Quale potrebbe essere il futuro di un’iniziativa come questa? Lo abbiamo chiesto a Fabio Forlani, professore associato di Economia e Gestione delle Imprese dell’Università degli Studi di Perugia. Docente di Hospitality Management e Marketing del Turismo. Autore di più di 50 pubblicazioni, ha raccolto i risultati della ricerca condotta con Simone Splendiani nel volume edito recentemente da Franco Angeli, Il Turismo dei cammini per la valorizzazione delle destinazioni italiane.
“Il recupero dei sentieri della Valconca si inserisce nel contesto dello slow tourism, il turismo lento di camminatori, cicloturisti e ippoturisti.
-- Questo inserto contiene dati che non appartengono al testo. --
Paper: PMC8130406 (part 2 of 2)
Gene lists read by software from the paper's tables and supplementary files (Rummagene). Names were converted to human gene symbols, whatever the organism studied; row order is not kept.

Column: 12943_2021_1369_MOESM3_ESM.xlsx-Sheet1-gene_id
Caption: in BCa, we performed RNA-seq to assay the transcriptomes of overexpressed KDM6A and KDM6A-knockdown T**2**  Additional file 3
Paper: PMC9772306
Gene lists read by software from the paper's tables and supplementary files (Rummagene). Names were converted to human gene symbols, whatever the organism studied; row order is not kept.

Column: 41598_2022_Article_26188.pdf-1-Unnamed_0
Genes (8): MT-ND3 MMAB MT-ND6 MT-ND5 MT-ND4 MT-ND1 MT-ND4L MT-ND2
Paper: PMC6323827
Gene lists read by software from the paper's tables and supplementary files (Rummagene). Names were converted to human gene symbols, whatever the organism studied; row order is not kept.

Column: 12864_2018_5320_MOESM6_ESM.xlsx-Cluster-DEGs_info
Caption: Ontology (GO) and KEGG analysis for each cluster group are shown in Additional file **6**  Table S5. The hierarchical clustering analysis data of the differentially expressed genes (DEGs) in seed, stem, and leaf responses to submergence treatment. (XLSX 722 kb)
Genes (6): C2, C3, C4A, C5, C6, C7
Gene lists read by software from the paper's tables and supplementary files (Rummagene). Names were converted to human gene symbols, whatever the organism studied; row order is not kept.

Genes (6): CTNNB1 GAPDH GLI1 SHH SMO VEGFA
Column: plants-12-02546.pdf-1-Genes

Paper: PMC10346957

È un fenomeno ampio,” spiega il professore, “relativamente recente, in rapida crescita nei numeri e per l’interesse scientifico. Si caratterizza nel vivere in maniera lenta il territorio e le comunità ospitanti. In questo quadro, quello che sta accadendo in Valconca è interessante perché rende utilizzabile il territorio per le diverse esperienze, a patto che vengano colte determinate opportunità.”
Nel turismo slow il turista si muove lungo itinerari, attraverso i luoghi. “Un sentiero diventa un investimento valido nel momento in cui si connette a cammini che hanno punto di arrivo e destinazione distanti. Eclatante è sicuramente il Cammino di Santiago, in Italia possiamo citare la via Francigena, o quella di Francesco, ma anche il circuito delle Big Bench. Il turismo lento,” prosegue, “è fatto da piccoli numeri ed è tendenzialmente sobrio, alla ricerca di autenticità, identità e rapporti personali. Oltre a ciò, offre almeno tre opportunità a territori rurali o marginali: incentiva la microeconomia locale, il camminatore vive e consuma sul luogo, i turisti che acquistano in una bottega o in un bar di un paesino possono permettere all’esercizio di rimanere in vita anche per la comunità locale.”
“L’aprirsi della comunità al turista,” conclude il professor Forlani “riattiva le relazioni interne, con significativi benefici dal punto di vista sociale. Anche l’ambiente migliora grazie al recupero e alla manutenzione del territorio.